REQUIRED ACTION – Where does the string "that" appear in the listing below? Copy every line where it does.

MATERIAL PROVIDED –
Pathway: Fructose and mannose metabolism - Arachidicoccus soli
KEGG pathway ark00051
Organism: Arachidicoccus soli (Prokaryotes > Bacteria > Bacteroidota > Arachidicoccus)
Class: Metabolism > Carbohydrate metabolism

[GDP-Man biosynthesis, Fru-6P => GDP-Man (module M01000, complete in this genome)]
(1) D-Fructose 6-phosphate <=> D-Mannose 6-phosphate. D-Mannose 6-phosphate <=> D-Fructose 6-phosphate (R00772, EC 5.3.1.8). Catalysed by mannose-6-phosphate isomerase: manA (D6B99_01955).
(2) D-Mannose 6-phosphate <=> D-Mannose 1-phosphate (R01818, EC 5.4.2.8). Catalysed by phosphomannomutase: glmM (D6B99_14070).
(3) D-Mannose 1-phosphate => GDP-mannose. GTP + D-Mannose 1-phosphate <=> Diphosphate + GDP-mannose (R00885, EC 2.7.7.13). Catalysed by mannose-1-phosphate guanylyltransferase: D6B99_01690, D6B99_10485, D6B99_05315.

[GDP-L-Fuc biosynthesis, GDP-Man => GDP-L-Fuc (module M01016, complete in this genome)]
(1) GDP-mannose => GDP-4-dehydro-6-deoxy-D-mannose. GDP-mannose <=> GDP-4-dehydro-6-deoxy-D-mannose + H2O (R00888, EC 4.2.1.47). Catalysed by GDPmannose 4,6-dehydratase: gmd (D6B99_10495).
(2) GDP-4-dehydro-6-deoxy-D-mannose => GDP-L-fucose. GDP-L-fucose + NADP+ <=> GDP-4-dehydro-6-deoxy-D-mannose + NADPH + H+ (R05692, EC 1.1.1.271). Catalysed by GDP-L-fucose synthase: D6B99_10490.

[Further reactions]
D-Fructose 6-phosphate => D-Fructose 1,6-bisphosphate. ATP + D-Fructose 6-phosphate <=> ADP + D-Fructose 1,6-bisphosphate (R00756, EC 2.7.1.11). Catalysed by 6-phosphofructokinase 1: pfkA (D6B99_03670).
D-Fructose 1,6-bisphosphate => D-Fructose 6-phosphate. D-Fructose 1,6-bisphosphate + H2O <=> D-Fructose 6-phosphate + Orthophosphate (R00762, EC 3.1.3.11). Catalysed by fructose-1,6-bisphosphatase I: D6B99_16585.
D-Fructose 1,6-bisphosphate <=> D-Glyceraldehyde 3-phosphate. D-Fructose 1,6-bisphosphate <=> Glycerone phosphate + D-Glyceraldehyde 3-phosphate (R01068, EC 4.1.2.13). Catalysed by fructose-bisphosphate aldolase, class II: fbaA (D6B99_09755); fructose-bisphosphate aldolase, class I: D6B99_04825.
D-Glyceraldehyde 3-phosphate <=> Glycerone phosphate (R01015, EC 5.3.1.1). Catalysed by triosephosphate isomerase (TIM): D6B99_01980.
D-Fructose 1-phosphate <=> Glycerone phosphate + D-Glyceraldehyde (R02568, EC 4.1.2.13). Catalysed by fructose-bisphosphate aldolase, class II: fbaA; fructose-bisphosphate aldolase, class I: D6B99_04825.
1,4-beta-D-Mannan => D-Mannose. 1,4-beta-D-Mannan + (n-1) H2O <=> n D-Mannose (R01332, EC 3.2.1.78). Catalysed by mannan endo-1,4-beta-mannosidase: D6B99_05350.
Fructan => D-Fructose. Fructan(n+1) + H2O <=> D-Fructose + Fructan(n) (R00879, EC 3.2.1.80). Catalysed by fructan beta-fructosidase: D6B99_13325.
L-Rhamnose <=> L-Rhamnulose (R02437, EC 5.3.1.14). Catalysed by L-rhamnose isomerase / sugar isomerase: D6B99_08475.
alpha-D-Glucose <=> D-Fructose (R00878, EC 5.3.1.5). Catalysed by xylose isomerase: xylA (D6B99_10785).
L-Fucono-1,5-lactone => L-Fuconate. L-Fucono-1,5-lactone + H2O <=> L-Fuconate (R10689, EC 3.1.1.120). Catalysed by L-fucono-1,5-lactonase: D6B99_13020.
beta-L-Fucopyranose => L-Fucono-1,5-lactone. beta-L-Fucopyranose + NADP+ <=> L-Fucono-1,5-lactone + NADPH + H+ (R13105, EC 1.1.1.435). Catalysed by L-fucose dehydrogenase: D6B99_13015.
D-Mannitol 1-phosphate <=> Mannitol. D-Mannitol 1-phosphate + H2O <=> Mannitol + Orthophosphate (R02167, EC 3.1.3.22). Catalysed by mannitol-1-/sugar-/sorbitol-6-/2-deoxyglucose-6-phosphatase: hxpB (D6B99_04990).

[Modules complete in this genome]
GDP-L-Fuc biosynthesis, GDP-Man => GDP-L-Fuc (M01016)
GDP-Man biosynthesis, Fru-6P => GDP-Man (M01000)
Pentose phosphate pathway - Borrelia coriaceae
KEGG pathway bcoi00030
Organism: Borrelia coriaceae (Prokaryotes > Bacteria > Spirochaetota > Borrelia)
Only part of this genome's gene assignments is listed here.
Class: Metabolism > Carbohydrate metabolism

The pentose phosphate pathway is a process of glucose turnover that produces NADPH as reducing equivalents and pentoses as essential parts of nucleotides. There are two different phases in the pathway. One is irreversible oxidative phase in which glucose-6P is converted to ribulose-5P by oxidative decarboxylation, and NADPH is generated. The other is reversible non-oxidative phase in which phosphorylated sugars are interconverted to generate xylulose-5P, ribulose-5P, and ribose-5P. Phosphoribosyl pyrophosphate (PRPP) formed from ribose-5P is an activated compound used in the biosynthesis of histidine and purine/pyrimidine nucleotides. This pathway map also shows the Entner-Doudoroff pathway where 6-P-gluconate is dehydrated and then cleaved into pyruvate and glyceraldehyde-3P.

Formaldehyde assimilation, ribulose monophosphate pathway (module M00345, partly present)
(1) D-Ribulose 5-phosphate + Formaldehyde <=> D-arabino-Hex-3-ulose 6-phosphate. Reaction R05338. No gene of this genome is placed on this step.
(2) D-arabino-Hex-3-ulose 6-phosphate <=> D-Fructose 6-phosphate. Reaction R05339. No gene of this genome is placed on this step.
(3) D-Fructose 6-phosphate => D-Fructose 1,6-bisphosphate. ATP + D-Fructose 6-phosphate <=> ADP + D-Fructose 1,6-bisphosphate (R00756, EC 2.7.1.11). Catalysed by 6-phosphofructokinase 1: bcCo53_000730.
(4) D-Fructose 1,6-bisphosphate <=> D-Glyceraldehyde 3-phosphate. D-Fructose 1,6-bisphosphate <=> Glycerone phosphate + D-Glyceraldehyde 3-phosphate (R01068, EC 4.1.2.13). Catalysed by fructose-bisphosphate aldolase, class II: fbaA (bcCo53_000439).

Pentose phosphate pathway, oxidative phase, glucose-6P => ribulose-5P (module M00006, partly present)
(1) beta-D-Glucose 6-phosphate => D-Glucono-1,5-lactone 6-phosphate. Reaction R02736 or R10907. No gene of this genome is placed on this step.
(2) D-Glucono-1,5-lactone 6-phosphate => 6-Phospho-D-gluconate. Reaction R02035. No gene of this genome is placed on this step.
(3) 6-Phospho-D-gluconate => D-Ribulose 5-phosphate. 6-Phospho-D-gluconate + NADP+ <=> D-Ribulose 5-phosphate + CO2 + NADPH + H+ (R01528, EC 1.1.1.44). Catalysed by 6-phosphogluconate dehydrogenase: gnd (bcCo53_000560). Alternatively: 6-Phospho-D-gluconate + NAD+ <=> D-Ribulose 5-phosphate + CO2 + NADH + H+ (R10221, EC 1.1.1.343). Catalysed by 6-phosphogluconate dehydrogenase: gnd.

Further reactions
  D-Ribulose 5-phosphate <=> D-Ribose 5-phosphate. D-Ribose 5-phosphate <=> D-Ribulose 5-phosphate (R01056, EC 5.3.1.6). Catalysed by ribose 5-phosphate isomerase A: rpiA (bcCo53_000657).
  D-Fructose 6-phosphate <=> alpha-D-Glucose 6-phosphate. alpha-D-Glucose 6-phosphate <=> D-Fructose 6-phosphate (R13199, EC 5.3.1.9). Catalysed by glucose-6-phosphate isomerase: bcCo53_000733.
  alpha-D-Glucose 6-phosphate <=> beta-D-Glucose 6-phosphate (R02739, EC 5.3.1.9). Catalysed by glucose-6-phosphate isomerase: bcCo53_000733.
  D-Ribose 5-phosphate <=> 5-Phospho-alpha-D-ribose 1-diphosphate. ATP + D-Ribose 5-phosphate <=> AMP + 5-Phospho-alpha-D-ribose 1-diphosphate (R01049, EC 2.7.6.1). Catalysed by ribose-phosphate pyrophosphokinase: bcCo53_000543.
  D-Fructose 6-phosphate <=> D-Fructose 1,6-bisphosphate. Diphosphate + D-Fructose 6-phosphate <=> Orthophosphate + D-Fructose 1,6-bisphosphate (R00764, EC 2.7.1.90). Catalysed by diphosphate-dependent phosphofructokinase: bcCo53_000021.
  alpha-D-Glucose 6-phosphate <=> beta-D-Fructose 6-phosphate (R02740, EC 5.3.1.9). Catalysed by glucose-6-phosphate isomerase: bcCo53_000733.
  alpha-D-Ribose 1-phosphate <=> D-Ribose 5-phosphate (R01057, EC 5.4.2.2). Catalysed by phosphoglucomutase: bcCo53_001116.

Modules complete in this genome
  PRPP biosynthesis, ribose-5P => PRPP (M00005)
One subsystem of EMBL GEMs Chryseobacterium taihuense CGMCC 1 10941, a genome-scale metabolic model of Chryseobacterium taihuense CGMCC 1 10941: 6 reactions and 10 genes.
The model file names no subsystems; reactions are grouped by the subsystem or pathway that their identifiers have in BiGG, VMH, KEGG or MetaCyc.

- Ubiquinone-8 [cytosol] + D-Glucose [periplasm] + H2O [periplasm] => Ubiquinol-8 [cytosol] + D-Gluconate [periplasm] + H+ [periplasm]. Glucose dehydrogenase (ubiquinone-8 as acceptor) (periplasm), encoded by WP_089744965.1.
- H+ + Menaquinone 8 + NADH => Menaquinol 8 + NAD+ in the cytosol. NADH dehydrogenase (menaquinone-8 & 0 protons), encoded by WP_089745812.1.
- H+ + NADH + Ubiquinone-8 => NAD+ + Ubiquinol-8 in the cytosol. NADH dehydrogenase (ubiquinone-8 ), encoded by WP_089745812.1.
- H+ + NADPH + Oxidized thioredoxin => NADP+ + Reduced thioredoxin in the cytosol. Thioredoxin reductase (NADPH) (EC 1.8.1.9), encoded by WP_089741406.1 or WP_089742971.1 or WP_089743019.1 or WP_089745619.1 or WP_089745691.1 or (WP_089741406.1 and WP_089742618.1) or (WP_089741406.1 and WP_089743907.1) or (WP_089741406.1 and WP_089745187.1) or (WP_089741406.1 and WP_089745619.1).
- 2-Demethylmenaquinone 8 + H+ + NADH => 2-Demethylmenaquinol 8 + NAD+ in the cytosol. NADH dehydrogenase (demethylmenaquinone-8 & 0 protons), encoded by WP_089745812.1.
- 2-Demethylmenaquinol 8 [cytosol] + 2 H+ [periplasm] + Thiosulfate [periplasm] => 2-Demethylmenaquinone 8 [cytosol] + 2 H+ [cytosol] + Hydrogen sulfide [periplasm] + Sulfite [periplasm]. Thiosulfate Dehydrogenase Demethylmenaquinol 8  periplasm, no gene assigned.

Genes: WP_089744965.1, WP_089745812.1, WP_089741406.1, WP_089742971.1, WP_089743019.1, WP_089745619.1, WP_089745691.1, WP_089742618.1, WP_089743907.1, WP_089745187.1

Subsystem: Oxidative Phosphorylation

SOLUTION BELOW –
The pentose phosphate pathway is a process of glucose turnover that produces NADPH as reducing equivalents and pentoses as essential parts of nucleotides. There are two different phases in the pathway. One is irreversible oxidative phase in which glucose-6P is converted to ribulose-5P by oxidative decarboxylation, and NADPH is generated. The other is reversible non-oxidative phase in which phosphorylated sugars are interconverted to generate xylulose-5P, ribulose-5P, and ribose-5P. Phosphoribosyl pyrophosphate (PRPP) formed from ribose-5P is an activated compound used in the biosynthesis of histidine and purine/pyrimidine nucleotides. This pathway map also shows the Entner-Doudoroff pathway where 6-P-gluconate is dehydrated and then cleaved into pyruvate and glyceraldehyde-3P.
The model file names no subsystems; reactions are grouped by the subsystem or pathway that their identifiers have in BiGG, VMH, KEGG or MetaCyc.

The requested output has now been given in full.